Hommes forts : beaucoup d’appelés, mais peu d’élus
FORCE. Il fallait être là pour le voir. Le quintuple champion canadien, Jean-François Caron, était dans une classe à part lors du Festival hommes forts Warwick, dominant outrageusement ses rivaux.
Pendant les quatre épreuves du dimanche, il ne s’est pas adressé à la foule tandis que ses adversaires, eux, répondaient aux questions des animateurs de l’évènement. Entre les épreuves, les hommes forts répondaient aux questions des journalistes. Pas Jean-François Caron. Il préférait garder sa concentration.
Une fois la compétition terminée, ses rivaux ont pris quelques bières. Caron, lui, buvait son shake de protéines. Chaque seconde de sa vie est minutieusement calculée pour devenir l’homme le plus fort du monde. Lorsqu’on lui demande combien mesure ses biceps, il rétorque qu’il n’a jamais mesuré et que c’est une perte de temps.
«Je ne suis pas culturiste», dit-il sans détour après avoir finalement daigné afficher son premier sourire de la journée, une fois la victoire en poche. Pendant que la foule faisait la file pour prendre une photo avec le vainqueur, il y avait Simon Boudreau et Vincent Lapointe. Pour eux, la file était beaucoup moins longue. Ils ont les mêmes aspirations que Caron, mais ils n’ont pas encore atteint le niveau du quintuple champion.
Ils espèrent y arriver un jour, mais la route est encore longue.
Boudreau est entraîneur, mais il travaille également comme opérateur de machineries lourdes dans une usine. Lapointe passe la moitié de son temps à travailler dans un gym et l’autre moitié comme mécanicien.
«On doit être prêt à faire des sacrifices financiers et accepter la douleur puisque les entraînements ne sont pas plaisants», a souligné Lapointe, qui a pris le cinquième rang au Championnat canadien 2015.
Chaque semaine, le montant qu’il voit au bas de sa facture d’épicerie s’élève à 200 $. Il mange 6000 calories par jour alors que monsieur et madame Tout-le-monde en mange 2000.
Quant aux nombreuses douleurs, Boudreau énumère quelques-unes des blessures qu’il a subies depuis le début de sa jeune carrière. «J’ai eu deux déchirures du ligament croisé antérieur et j’ai eu plusieurs entorses lombaires. Ça l’arrive régulièrement [dans notre sport]», a-t-il illustré. Il n’a que 26 ans.

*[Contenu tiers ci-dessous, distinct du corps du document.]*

6-phosphofructokinase
Rhea reaction RHEA:16109 (part 2 of 2)

Enzyme classification: EC 2.7.1.11, 6-phosphofructokinase
Equation: beta-D-fructose 6-phosphate + ATP = beta-D-fructose 1,6-bisphosphate + ADP + H(+)
Left side:
- beta-D-fructose 6-phosphate [β-D-fructofuranose 6-phosphate(2−)]: CHEBI:57634; formula C6H11O9P, charge -2; SMILES O=P([O-])([O-])OC[C@H]1O[C@](O)(CO)[C@@H](O)[C@@H]1O
- ATP [ATP(4−)]: CHEBI:30616; formula C10H12N5O13P3, charge -4; SMILES Nc1ncnc2c1ncn2[C@@H]1O[C@H](COP(=O)([O-])OP(=O)([O-])OP(=O)([O-])[O-])[C@@H](O)[C@H]1O
Right side:
- beta-D-fructose 1,6-bisphosphate [β-D-fructofuranose 1,6-bisphosphate(4−)]: CHEBI:32966; formula C6H10O12P2, charge -4; SMILES O=P([O-])([O-])OC[C@H]1O[C@](O)(COP(=O)([O-])[O-])[C@@H](O)[C@@H]1O
- ADP [ADP(3−)]: CHEBI:456216; formula C10H12N5O10P2, charge -3; SMILES Nc1ncnc2c1ncn2[C@@H]1O[C@H](COP(=O)([O-])OP(=O)([O-])[O-])[C@@H](O)[C@H]1O
- H(+) [hydron]: CHEBI:15378; formula H, charge 1; SMILES [H+]
Reaction SMILES (left to right): O=P([O-])([O-])OC[C@H]1O[C@](O)(CO)[C@@H](O)[C@@H]1O.NC1=NC=NC2=C1N=CN2[C@@H]1O[C@H](COP(=O)([O-])OP(=O)([O-])OP(=O)([O-])[O-])[C@@H](O)[C@H]1O>>O=P([O-])([O-])OC[C@H]1O[C@](O)(COP(=O)([O-])[O-])[C@@H](O)[C@@H]1O.NC1=NC=NC2=C1N=CN2[C@@H]1O[C@H](COP(=O)([O-])OP(=O)([O-])[O-])[C@@H](O)[C@H]1O.[H+]
Status: approved, chemically balanced.
Gene Ontology function: GO:0003872 6-phosphofructokinase activity
Cross-references: EcoCyc 6PFRUCTPHOS-RXN; MetaCyc 6PFRUCTPHOS-RXN; Reactome R-HSA-70467.8; KEGG R00756

- Lacticaseibacillus casei (strain BL23) (Lactobacillus casei): pfkA, ATP-dependent 6-phosphofructokinase (B3WE64; by sequence model)
- Lacticaseibacillus paracasei (strain ATCC 334 / BCRC 17002 / CCUG 31169 / CIP 107868 / KCTC 3260 / NRRL B-441) (Lactobacillus paracasei): pfkA, ATP-dependent 6-phosphofructokinase (Q039I0; by sequence model)
- Lactiplantibacillus plantarum (strain ATCC BAA-793 / NCIMB 8826 / WCFS1) (Lactobacillus plantarum): pfkA, ATP-dependent 6-phosphofructokinase (Q88VY1; by sequence model)
- Lactobacillus acidophilus (strain ATCC 700396 / NCK56 / N2 / NCFM): pfkA, ATP-dependent 6-phosphofructokinase (Q5FKG6; by sequence model)
- Lactobacillus delbrueckii subsp. bulgaricus: pfkA, ATP-dependent 6-phosphofructokinase (P80019; by sequence model)
- Lactobacillus gasseri (strain ATCC 33323 / DSM 20243 / BCRC 14619 / CIP 102991 / JCM 1131 / KCTC 3163 / NCIMB 11718 / NCTC 13722 / AM63): pfkA, ATP-dependent 6-phosphofructokinase (Q043V2; by sequence model)
- Lactobacillus helveticus (strain DPC 4571): pfkA, ATP-dependent 6-phosphofructokinase (A8YV22; by sequence model)
- Lactobacillus johnsonii (strain CNCM I-12250 / La1 / NCC 533): pfkA, ATP-dependent 6-phosphofructokinase (Q74JM8; by sequence model)
- Lactococcus lactis subsp. cremoris (strain MG1363): pfkA, ATP-dependent 6-phosphofructokinase (A2RKA2; by sequence model)
- Lactococcus lactis subsp. cremoris (strain SK11): pfkA, ATP-dependent 6-phosphofructokinase (Q02YK5; by sequence model)
- Lactococcus lactis subsp. lactis (strain IL1403) (Streptococcus lactis): pfkA, ATP-dependent 6-phosphofructokinase (P0DOB5; by sequence model)
- Ligilactobacillus salivarius (strain UCC118) (Lactobacillus salivarius): pfkA, ATP-dependent 6-phosphofructokinase (Q1WTT3; by sequence model)
- Listeria innocua serovar 6a (strain ATCC BAA-680 / CLIP 11262): pfkA, ATP-dependent 6-phosphofructokinase (Q92BE4; by sequence model)
- Listeria monocytogenes serotype 4a (strain HCC23): pfkA, ATP-dependent 6-phosphofructokinase (B8DHH7; by sequence model)
- Listeria monocytogenes serotype 4b (strain CLIP80459): pfkA, ATP-dependent 6-phosphofructokinase (C1KVL8; by sequence model)
- Listeria monocytogenes serotype 4b (strain F2365): pfkA, ATP-dependent 6-phosphofructokinase (Q71Z96; by sequence model)
- Listeria monocytogenes serovar 1/2a (strain ATCC BAA-679 / EGD-e): pfkA, ATP-dependent 6-phosphofructokinase (Q8Y6W0; by sequence model)
- Listeria welshimeri serovar 6b (strain ATCC 35897 / DSM 20650 / CCUG 15529 / CIP 8149 / NCTC 11857 / SLCC 5334 / V8): pfkA, ATP-dependent 6-phosphofructokinase (A0AJ20; by sequence model)
- Lysinibacillus sphaericus (Bacillus sphaericus): pfkA, ATP-dependent 6-phosphofructokinase (Q93LR4; by sequence model)
- Macaca fascicularis (Crab-eating macaque) (Cynomolgus monkey): PFKM, ATP-dependent 6-phosphofructokinase, muscle type (Q60HD9; physiological direction left-to-right; by sequence model)
- Macrococcoides caseolyticum (strain JCSC5402) (Macrococcus caseolyticus): pfkA, ATP-dependent 6-phosphofructokinase (B9E7A4; by sequence model)
- Malacoplasma penetrans (strain HF-2) (Mycoplasma penetrans): pfkA, Probable ATP-dependent 6-phosphofructokinase (Q8EVH2; by similarity)
- Mannheimia succiniciproducens (strain KCTC 0769BP / MBEL55E): pfkA, ATP-dependent 6-phosphofructokinase (Q65VM6; by sequence model)
- Mesomycoplasma hyopneumoniae (strain 232) (Mycoplasma hyopneumoniae): pfkA, ATP-dependent 6-phosphofructokinase (Q601D3; by sequence model)
- Mesomycoplasma hyopneumoniae (strain 7448) (Mycoplasma hyopneumoniae): pfkA, ATP-dependent 6-phosphofructokinase (Q4A8Q3; by sequence model)
SORBS3: pathway-derived functional interactions
Reactome functional interaction network. Organism: Homo sapiens.

- SORBS3 is acted on by [catalysis, same complex, shared input] MYH11, MYL10, MYL11, MYL12A, MYL12B, MYL5, MYL6, MYL6B, MYL7, MYL9.
- SORBS3 is acted on by [expression control] CTCF, FOXA1, FOXA2.
- SORBS3 is functionally linked, without direction, to [same complex] CALD1, ITGA1, ITGB5, LMOD1, PXN, SORBS1, TLN1, TPM1, TPM2, TPM3, TPM4, VCL.
- Idiomarina loihiensis (strain ATCC BAA-735 / DSM 15497 / L2-TR): nadD (Q5QYC8)
- Kineococcus radiotolerans (strain ATCC BAA-149 / DSM 14245 / SRS30216): nadD (A6WDM4)
- Klebsiella pneumoniae subsp. pneumoniae (strain ATCC 700721 / MGH 78578): nadD (A6T6A0)
- Klebsiella variicola (strain 342) (Klebsiella pneumoniae): nadD (B5XZR5)
- Lachnoclostridium phytofermentans (strain ATCC 700394 / DSM 18823 / ISDg) (Clostridium phytofermentans): nadD (A9KMF3)
- Lactiplantibacillus plantarum (strain ATCC BAA-793 / NCIMB 8826 / WCFS1) (Lactobacillus plantarum): nadD (Q88WT5)
- Lactococcus lactis subsp. lactis (strain IL1403) (Streptococcus lactis): nadD (Q9CGJ7)
- Laribacter hongkongensis (strain HLHK9): nadD (C1DA26)
- Legionella pneumophila (strain Corby): nadD (A5IBI8)
- Legionella pneumophila (strain Lens): nadD (Q5WX01)
- Legionella pneumophila (strain Paris): nadD (Q5X5M1)
- Legionella pneumophila subsp. pneumophila (strain Philadelphia 1 / ATCC 33152 / DSM 7513): nadD (Q5ZVU5)
- Leifsonia xyli subsp. xyli (strain CTCB07): nadD (Q6AFX7)
- Leptospira borgpetersenii serovar Hardjo-bovis (strain JB197): nadD (Q04Q93)
- Leptospira borgpetersenii serovar Hardjo-bovis (strain L550): nadD (Q054P9)
- Leptospira interrogans serogroup Icterohaemorrhagiae serovar Lai (strain 56601): nadD (Q8F7T9)
- Leptospira interrogans serogroup Icterohaemorrhagiae serovar copenhageni (strain Fiocruz L1-130): nadD (Q72NR0)
- Listeria innocua serovar 6a (strain ATCC BAA-680 / CLIP 11262): nadD (Q92BM5)
- Listeria monocytogenes serotype 4a (strain HCC23): nadD (B8DE23)
- Listeria monocytogenes serotype 4b (strain CLIP80459): nadD (C1KVD5)
- Listeria monocytogenes serotype 4b (strain F2365): nadD (Q71ZI2)
- Listeria monocytogenes serovar 1/2a (strain ATCC BAA-679 / EGD-e): nadD (Q8Y735)
- Listeria welshimeri serovar 6b (strain ATCC 35897 / DSM 20650 / CCUG 15529 / CIP 8149 / NCTC 11857 / SLCC 5334 / V8): nadD (A0AIT7)
- Maridesulfovibrio salexigens (strain ATCC 14822 / DSM 2638 / NCIMB 8403 / VKM B-1763) (Desulfovibrio salexigens): nadD (C6BSC2)
- Marinobacter nauticus (strain ATCC 700491 / DSM 11845 / VT8) (Marinobacter aquaeolei): nadD (A1U3C2)
- Marinomonas sp. (strain MWYL1): nadD (A6VZ84)
- Mesorhizobium japonicum (strain LMG 29417 / CECT 9101 / MAFF 303099) (Mesorhizobium loti (strain MAFF 303099)): nadD (Q98EZ6)
- Methylacidiphilum infernorum (isolate V4) (Methylokorus infernorum (strain V4)): nadD (B3DVR2)
- Methylibium petroleiphilum (strain ATCC BAA-1232 / LMG 22953 / PM1): nadD (A2SFG3)
- Methylococcus capsulatus (strain ATCC 33009 / NCIMB 11132 / Bath): nadD (Q606Y2)
- Methylorubrum extorquens (strain CM4 / NCIMB 13688) (Methylobacterium extorquens): nadD (B7KS48)
- Methylorubrum extorquens (strain PA1) (Methylobacterium extorquens): nadD (A9W6Q3)
- Moorella thermoacetica (strain ATCC 39073 / JCM 9320): nadD (Q2RKZ5)
- Mus musculus (Mouse): Nmnat1 (Q9EPA7), Nmnat2 (Q8BNJ3), Nmnat3 (Q99JR6)
- Mycobacterium avium (strain 104): nadD (A0QDI7)
- Mycobacterium bovis (strain ATCC BAA-935 / AF2122/97): nadD (Q7TYM1)
- Mycobacterium bovis (strain BCG / Pasteur 1173P2): nadD (A1KLB3)
- Mycobacterium leprae (strain TN): nadD (Q9CBZ8)
- Mycobacterium marinum (strain ATCC BAA-535 / M): nadD (B2HME5)
- Mycobacterium sp. (strain JLS): nadD (A3Q2D5)
- Mycobacterium sp. (strain KMS): nadD (A1UIY9)
- Mycobacterium sp. (strain MCS): nadD (Q1B647)
- Mycobacterium tuberculosis (strain ATCC 25177 / H37Ra): nadD (A5U5B6)
- Mycobacterium tuberculosis (strain ATCC 25618 / H37Rv): nadD (P9WJJ5)
- Mycobacterium tuberculosis (strain CDC 1551 / Oshkosh): nadD (P9WJJ4)
- Mycolicibacterium gilvum (strain PYR-GCK) (Mycobacterium gilvum (strain PYR-GCK)): nadD (A4T2H9)
- Mycolicibacterium paratuberculosis (strain ATCC BAA-968 / K-10) (Mycobacterium paratuberculosis): nadD (Q73XR5)
- Mycolicibacterium smegmatis (strain ATCC 700084 / mc(2)155) (Mycobacterium smegmatis): nadD (A0R112)
- Mycolicibacterium vanbaalenii (strain DSM 7251 / JCM 13017 / BCRC 16820 / KCTC 9966 / NRRL B-24157 / PYR-1) (Mycobacterium vanbaalenii): nadD (A1TC03)
- Mycoplasmoides genitalium (strain ATCC 33530 / DSM 19775 / NCTC 10195 / G37) (Mycoplasma genitalium): MG240 (P47482)
- Mycoplasmoides pneumoniae (strain ATCC 29342 / M129 / Subtype 1) (Mycoplasma pneumoniae): MPN_336 (P75442)
- Myxococcus xanthus (strain DK1622): nadD (Q1D4R3)
YML045W (SGD:S000004508)
Organism: Saccharomyces cerevisiae S288C
Type: Gene Ontology causal activity model

Annotated activities:
- YML045W has DNA-directed DNA polymerase activity [sequence similarity: PMID 9582191]
- YML045W has RNA binding [sequence similarity: PMID 9582191]
- YML045W has RNA nuclease activity [sequence similarity: PMID 9582191]
- YML045W has RNA-directed DNA polymerase activity [sequence similarity: PMID 9582191]
- YML045W acts in retrotransposition [sequence similarity: PMID 9582191]
- YML045W has peptidase activity [sequence similarity: PMID 9582191]
- YML045W has zinc ion binding [automatically integrated combinatorial: PMID 30358795]
Other statements:
- YML045W (located in nucleus) [direct assay: PMID 9448009]
- YML045W (located in retrotransposon nucleocapsid) [sequence similarity: PMID 9582191]
Curated chemical-gene interactions, Comparative Toxicogenomics Database
Organism: Sus scrofa

Effects on cell and tissue processes:
- [deoxynivalenol affects regulation of cellular metabolic process] which results in decreased abundance of the compound, in Intestinal Mucosa, Cell Line (PMID 35307453)

Compound: ternatin (flavonoid) (MeSH C051080)
Methoxsalen
Mus musculus, Comparative Toxicogenomics Database, MeSH D008730

Methoxsalen results in decreased activity of protein:
- Cyp1a1, Cyp1a2, Cyp1b1, Cyp2a4, Cyp2b10, Cyp2c29, Cyp2e1, Cyp3a11 (PMID 18420780)

Methoxsalen results in increased expression of protein:
- Cyp3a11, Slc22a1, Slc22a2, Slc22a5, Slc22a8 (PMID 22173200)

Methoxsalen results in increased expression of mRNA:
- Abcc4, Slc2a9 (PMID 22173200)

Methoxsalen results in decreased expression of protein:
- Slc22a6, Slc2a9 (PMID 22173200)

Methoxsalen affects the expression of protein:
- Abcc4 (PMID 22173200)

Methoxsalen results in decreased expression of mRNA:
- Slc22a2 (PMID 22173200)

Interactions in context:
- Methoxsalen inhibits the reaction [Tetrachlorodibenzodioxin promotes the reaction [AHR protein binds to CYP1A1 enhancer]] (PMID 7702611)
- Methoxsalen inhibits the reaction [Tetrachlorodibenzodioxin results in increased expression of and results in increased activity of CYP1A1 protein] (PMID 7702611)
- Methoxsalen inhibits the reaction [Tetrachlorodibenzodioxin results in increased expression of CYP1A1 mRNA] (PMID 7702611)

Effects on cell and tissue processes:
- Methoxsalen inhibits the reaction [Carbon Tetrachloride results in increased lipid oxidation], in Liver (PMID 3105541)
- Methoxsalen inhibits the reaction [Carbon Tetrachloride results in increased protein modification process], in Liver (PMID 3105541)
- Methoxsalen results in decreased xenobiotic metabolic process, in Liver (PMID 3105541)
- [Methoxsalen results in decreased xenobiotic metabolic process] which results in decreased chemical synthesis of Carbon Tetrachloride metabolite, in Liver (PMID 3105541)
Possible Homo sapiens genes, matched automatically to the figure's text: PC, SGMS2, SGMS1, SMPD2, SMPD1, SMPD3, SMPD4, SMPD5, SPTLC2, SPTLC1, ASAH1, ASAH2, ACER2, ACER3, ACER1, SPHK2, SPHK1, CERS1, CERS6, CERS5, CERS3, CERS2, CERS4, DEGS2, KDSR, SGPP2, SGPP1, SGPL1

Caption: Sphingolipid Metabolism. In this simplified schematic overview of the sphingolipid pathway, gene names are italicized. The ceramide structure is from www.lipidmaps.org (accessed on 28 July 2021). Enzymes shown are either directly involved in hematopoiesis and/or lineage differentiation or they regulate a sphingolipid that is being discussed in the context of hemopoiesis. The figure was created using BioRender.com (accessed on 28 July 2021). PC: phosphatidylcholine; P-Chol: phosphoryl choline; R1: fatty acid; SPT: Serine Palmitoyl Transferase; SPTLC: SPT long base chain subunit; ssSPT: small subunit of SPT. SPT consists of three enzymatic subunits: SPTLC1, SPTLC2 or 3, and ssSPTa or b and one of three regulatory subunits ORMDL1-3.
Paper: Sphingolipids in Hematopoiesis: Exploring Their Role in Lineage Commitment. Yasharah Raza, et al. Cells. 2021 Oct;10(10):2507. PMC8534120, F2
Pathway figure: Sphingolipids in Hematopoiesis: Exploring Their Role in Lineage Commitment
An enzyme

This enzyme is Deleted entry.
EC 2.3.1.55
Class: Transferases > Acyltransferases > Transferring groups other than aminoacyl groups

[Comment]
  Deleted entry: kanamycin 6'-N-acetyltransferase identical to EC 2.3.1.82 aminoglycoside N6'-acetyltransferase

[History]
  EC 2.3.1.55 created 1976, deleted 1999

D’ailleurs, celui qui a terminé deuxième au Championnat canadien en 2015, Maxime Boudreault, n’était pas présent à Warwick. Il s’est blessé quelques jours auparavant.
Son remplaçant était Jacki Ouellet. «J’ai des dépôts calcaires à l’épaule droite». Or, ce dernier reconnaît qu’il n’est pas aussi assidu à son sport que Caron, Boudreau, Lapointe et compagnie.
«Je mange du fast food et si je dois choisir entre aller à la pêche ou aller m’entraîner, je vais aller à la pêche», avoue-t-il.
Important de savoir s’arrêter
La ligne est infiniment mince entre dépasser ses limites et se blesser gravement. À plusieurs reprises lors du festival, les athlètes ont préféré abdiquer en essayant de soulever une charge plutôt que de risquer une blessure.
«Si je faisais de la marche, je n’aurais pas trop de risques de blessures, a illustré Lapointe. Il faut savoir quand s’arrêter et penser à la prochaine compétition.» En revanche, Boudreau reconnaît qu’il s’est tenu loin de l’infirmerie depuis deux ans, depuis qu’il a appris à mieux gérer ses compétitions.
Mais pourquoi? Parce que…
Difficile de savoir pourquoi ces hommes poussent-ils autant leurs limites pour espérer être le prochain Jean-François Caron. «On vit juste une fois et je ne vis pas avec le regret», a soulevé philosophiquement Boudreau.
«Pourquoi je fais tout ça? Je ne sais pas. C’est quelque chose qui est en moi. Il n’y a pas un homme fort qui va dire pourquoi il fait ça, mais il va dire pourquoi il ne le ferait pas», a conclu Lapointe.